Staccato Pistols and the Business of Letting Go
Jeff shares a story about almost buying a Staccato that came through the store. A police officer friend of his had purchased one but found the grip a touch too blocky for his hand, so he put it up for sale through Gunslinger. Jeff wanted it. A customer walked in an hour later and bought it before Jeff could make the call. He let it go rather than pulling it off the floor for himself, because business comes before personal acquisition, and that discipline is part of why the operation stays healthy.
He eventually did land a Staccato compact and a full-size, most likely the P model, and both will be going to the range the next morning alongside the P320 Legion. He offers to run a side-by-side comparison between the Staccato and the Sig X5 Legion and report back the following week. Staccato builds on the 2011 double-stack platform, which gives you 1911 ergonomics and trigger geometry with a higher-capacity magazine and a more modern frame. For shooters who grew up on single-stack 1911s but want the capacity, it is a compelling option.
Chad Bianca Event Recap and Closing
Jeff circles back to the Bianca fundraiser. He went as a sponsor, which got him a little closer to the front of the line. When he finally reached Bianca, he introduced himself as Jeff from Gunslinger Radio and got a bear hug in return. Bianca confirmed he would come back on the show anytime, and Jeff notes that a candidate who does not forget the people who helped him get there is worth paying attention to.

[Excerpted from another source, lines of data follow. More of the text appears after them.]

## Shikimate pathway, phosphoenolpyruvate + erythrose-4P => chorismate (module M00022, partly present)
1) Phosphoenolpyruvate + D-Erythrose 4-phosphate => 2-Dehydro-3-deoxy-D-arabino-heptonate 7-phosphate. Phosphoenolpyruvate + D-Erythrose 4-phosphate + H2O <=> 2-Dehydro-3-deoxy-D-arabino-heptonate 7-phosphate + Orthophosphate (R01826, EC 2.5.1.54). Catalysed by 3-deoxy-7-phosphoheptulonate synthase: BEQ56_03470.
2) 2-Dehydro-3-deoxy-D-arabino-heptonate 7-phosphate => 3-Dehydroquinate. 2-Dehydro-3-deoxy-D-arabino-heptonate 7-phosphate <=> 3-Dehydroquinate + Orthophosphate (R03083, EC 4.2.3.4). Catalysed by 3-dehydroquinate synthase: BEQ56_03480.
3) 3-Dehydroquinate => 3-Dehydroshikimate. 3-Dehydroquinate <=> 3-Dehydroshikimate + H2O (R03084, EC 4.2.1.10). Catalysed by 3-dehydroquinate dehydratase II: BEQ56_03505.
4) 3-Dehydroshikimate => Shikimate. Reaction R02413. No gene of this genome is placed on this step.
5) Shikimate => Shikimate 3-phosphate. Reaction R02412. No gene of this genome is placed on this step.
6) Shikimate 3-phosphate => 5-O-(1-Carboxyvinyl)-3-phosphoshikimate. Phosphoenolpyruvate + Shikimate 3-phosphate <=> Orthophosphate + 5-O-(1-Carboxyvinyl)-3-phosphoshikimate (R03460, EC 2.5.1.19). Catalysed by 3-phosphoshikimate 1-carboxyvinyltransferase: BEQ56_03485.
7) 5-O-(1-Carboxyvinyl)-3-phosphoshikimate => Chorismate. 5-O-(1-Carboxyvinyl)-3-phosphoshikimate <=> Chorismate + Orthophosphate (R01714, EC 4.2.3.5). Catalysed by chorismate synthase: BEQ56_03490.

## Arginine biosynthesis, glutamate => acetylcitrulline => arginine (module M00845, partly present)
1) L-Glutamate => N-Acetyl-L-glutamate. Acetyl-CoA + L-Glutamate <=> CoA + N-Acetyl-L-glutamate (R00259, EC 2.3.1.1). Catalysed by N-acetylglutamate synthase: BEQ56_13015.
2) N-Acetyl-L-glutamate => N-Acetyl-L-glutamate 5-phosphate. Reaction R02649. No gene of this genome is placed on this step.
3) N-Acetyl-L-glutamate 5-phosphate => N-Acetyl-L-glutamate 5-semialdehyde. Reaction R03443. No gene of this genome is placed on this step.
4) N-Acetyl-L-glutamate 5-semialdehyde => N-Acetylornithine. Reaction R02283. No gene of this genome is placed on this step.
5) N-Acetylornithine + Carbamoyl phosphate => N-Acetyl-L-citrulline. Carbamoyl phosphate + N-Acetylornithine <=> Orthophosphate + N-Acetyl-L-citrulline (R07245, EC 2.1.3.9). Catalysed by N-acetylornithine carbamoyltransferase: BEQ56_08645.
6) N-Acetyl-L-citrulline => L-Citrulline. N-Acetyl-L-citrulline + H2O <=> Acetate + L-Citrulline (R09107, EC 3.5.1.16). Catalysed by acetylornithine deacetylase: BEQ56_03190, BEQ56_10405.
7) L-Citrulline + L-Aspartate => N-(L-Arginino)succinate. Reaction R01954 (BEQ56_11350), as in step 2 of module M00844.
8) N-(L-Arginino)succinate => L-Arginine + Fumarate. Reaction R01086 (BEQ56_11355), as in step 3 of module M00844.

## Isoleucine biosynthesis, pyruvate => 2-oxobutanoate (module M00535, partly present)
1) Pyruvate => (R)-2-Methylmalate. Reaction R07399. No gene of this genome is placed on this step.
2) (R)-2-Methylmalate => 2-Methylmaleate. (R)-2-Methylmalate <=> 2-Methylmaleate + H2O (R03896, EC 4.2.1.35). Catalysed by 3-isopropylmalate/(R)-2-methylmalate dehydratase large subunit: BEQ56_07020; 3-isopropylmalate/(R)-2-methylmalate dehydratase small subunit: BEQ56_07025.
3) 2-Methylmaleate => D-erythro-3-Methylmalate. 2-Methylmaleate + H2O <=> D-erythro-3-Methylmalate (R03898, EC 4.2.1.35). Catalysed by 3-isopropylmalate/(R)-2-methylmalate dehydratase large subunit: BEQ56_07020; 3-isopropylmalate/(R)-2-methylmalate dehydratase small subunit: BEQ56_07025.
4) D-erythro-3-Methylmalate => 2-Oxobutanoate. 2-Oxobutanoate + CO2 + NADH + H+ <=> D-erythro-3-Methylmalate + NAD+ (R00994, EC 1.1.1.85). Catalysed by 3-isopropylmalate dehydrogenase: BEQ56_07030.

## Serine biosynthesis, glycerate-3P => serine (module M00020, partly present)
1) 3-Phospho-D-glycerate <=> 3-Phosphonooxypyruvate. 3-Phospho-D-glycerate + NAD+ <=> 3-Phosphonooxypyruvate + NADH + H+ (R01513, EC 1.1.1.95). Catalysed by D-3-phosphoglycerate dehydrogenase / 2-oxoglutarate reductase: BEQ56_07695.
2) 3-Phosphonooxypyruvate <=> O-Phospho-L-serine. O-Phospho-L-serine + 2-Oxoglutarate <=> 3-Phosphonooxypyruvate + L-Glutamate (R04173, EC 2.6.1.52). Catalysed by phosphoserine aminotransferase: BEQ56_07690.
3) O-Phospho-L-serine => L-Serine. Reaction R00582. No gene of this genome is placed on this step.

## Further reactions
- L-Threonine => 2-Oxobutanoate. L-Threonine <=> 2-Oxobutanoate + Ammonia (R00996, EC 4.3.1.19). Catalysed by threonine dehydratase: BEQ56_06255.
- L-Methionine => S-Adenosyl-L-methionine. Orthophosphate + Diphosphate + S-Adenosyl-L-methionine <=> ATP + L-Methionine + H2O (R00177, EC 2.5.1.6). Catalysed by S-adenosylmethionine synthetase: BEQ56_02665.
- S-Adenosyl-L-methionine <=> S-Adenosyl-L-homocysteine (R10404, EC 2.1.1.-). Catalysed by putative AdoMet-dependent methyltransferase: BEQ56_12375.
- Indoleglycerol phosphate => L-Tryptophan. L-Serine + Indoleglycerol phosphate <=> L-Tryptophan + D-Glyceraldehyde 3-phosphate + H2O (R02722, EC 4.2.1.20). Catalysed by tryptophan synthase alpha chain: BEQ56_01150.
- N-Acetylornithine => L-Ornithine. N-Acetylornithine + H2O <=> Acetate + L-Ornithine (R00669, EC 3.5.1.16). Catalysed by acetylornithine deacetylase: BEQ56_03190, BEQ56_10405.
- Prephenate => 3-(4-Hydroxyphenyl)pyruvate. Prephenate + NAD+ <=> 3-(4-Hydroxyphenyl)pyruvate + CO2 + NADH + H+ (R01728, EC 1.3.1.12). Catalysed by prephenate dehydrogenase: BEQ56_01600, BEQ56_03475.
- O-Acetyl-L-serine + Hydrogen sulfide => L-Cysteine. O-Acetyl-L-serine + Hydrogen sulfide <=> L-Cysteine + Acetate (R00897, EC 2.5.1.47). Catalysed by cysteine synthase: BEQ56_12285.
- D-Ribose 5-phosphate => 5-Phospho-alpha-D-ribose 1-diphosphate. ATP + D-Ribose 5-phosphate <=> AMP + 5-Phospho-alpha-D-ribose 1-diphosphate (R01049, EC 2.7.6.1). Catalysed by ribose-phosphate pyrophosphokinase: BEQ56_12035.
- N-(5'-Phospho-D-1'-ribulosylformimino)-5-amino-1-(5''-phospho-D-ribosyl)-4-imidazolecarboxamide => D-erythro-1-(Imidazol-4-yl)glycerol 3-phosphate. N-(5'-Phospho-D-1'-ribulosylformimino)-5-amino-1-(5''-phospho-D-ribosyl)-4-imidazolecarboxamide + L-Glutamine <=> D-erythro-1-(Imidazol-4-yl)glycerol 3-phosphate + 1-(5'-Phosphoribosyl)-5-amino-4-imidazolecarboxamide + L-Glutamate (R04558, EC 4.3.2.10). Catalysed by imidazole glycerol-phosphate synthase subunit HisF: BEQ56_08870.
- L-Histidinol phosphate => L-Histidinol. L-Histidinol phosphate + H2O <=> L-Histidinol + Orthophosphate (R03013, EC 3.1.3.15). Catalysed by histidinol-phosphatase (PHP family): BEQ56_11690.
- 3-Methyl-2-oxobutanoic acid => alpha-Isopropylmalate. alpha-Isopropylmalate + CoA <=> Acetyl-CoA + 3-Methyl-2-oxobutanoic acid + H2O (R01213, EC 2.3.3.13). Catalysed by 2-isopropylmalate synthase: BEQ56_07015.
- alpha-Isopropylmalate => (2R,3S)-3-Isopropylmalate. (2R,3S)-3-Isopropylmalate <=> alpha-Isopropylmalate (R10170, EC 4.2.1.33). Catalysed by 3-isopropylmalate/(R)-2-methylmalate dehydratase large subunit: BEQ56_07020; 3-isopropylmalate/(R)-2-methylmalate dehydratase small subunit: BEQ56_07025.
- (2R,3S)-3-Isopropylmalate => 4-Methyl-2-oxopentanoate. (2R,3S)-3-Isopropylmalate + NAD+ <=> 4-Methyl-2-oxopentanoate + CO2 + NADH + H+ (R10052, EC 1.1.1.85). Catalysed by 3-isopropylmalate dehydrogenase: BEQ56_07030.
- L-Glutamine => L-Glutamate. 2 L-Glutamate + NADP+ <=> L-Glutamine + 2-Oxoglutarate + NADPH + H+ (R00114, EC 1.4.1.13). Catalysed by glutamate synthase (NADPH) small chain: BEQ56_07240.
- L-Threonine <=> Glycine. L-Threonine <=> Glycine + Acetaldehyde (R00751, EC 4.1.2.48). Catalysed by threonine aldolase: BEQ56_08090.
- Glycine <=> L-Serine. 5,10-Methylenetetrahydrofolate + Glycine + H2O <=> Tetrahydrofolate + L-Serine (R00945, EC 2.1.2.1). Catalysed by glycine hydroxymethyltransferase: BEQ56_09100.
- L-Serine => Pyruvate. L-Serine <=> Pyruvate + Ammonia (R00220, EC 4.3.1.17, 4.3.1.19). Catalysed by L-serine dehydratase: BEQ56_11735; threonine dehydratase: BEQ56_06255.
- (S)-1-Pyrroline-5-carboxylate => L-Proline. L-Proline + NAD+ <=> (S)-1-Pyrroline-5-carboxylate + NADH + H+ (R01248, EC 1.5.1.2). Catalysed by pyrroline-5-carboxylate reductase: BEQ56_09155.
- O-Phospho-L-serine => L-Cysteine. O-Phospho-L-serine + Hydrogen sulfide <=> L-Cysteine + Orthophosphate (R07274, EC 2.5.1.47). Catalysed by cysteine synthase: BEQ56_12285.
- L-Leucine <=> 4-Methyl-2-oxopentanoate. L-Leucine + 2-Oxoglutarate <=> 4-Methyl-2-oxopentanoate + L-Glutamate (R01090, EC 2.6.1.42). Catalysed by branched-chain amino acid aminotransferase: BEQ56_02175, BEQ56_08145, BEQ56_08465.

The live entertainment was a Willie Nelson impersonator who Jeff initially mistook for a recording. Coming from a musician who has done vocal impressions of John Lennon, Elvis, and covered material from the Animals to the Zombies, that is a meaningful endorsement. The one note Jeff had was about the hat, but he kept that critique cordial.
The segment closes with a quick mention of a Donovan track Jeff dedicated to someone, a nod to his sister who received seven copies of the same Donovan album from different friends at Christmas in 1967, which gives you some measure of how big Donovan was in that moment.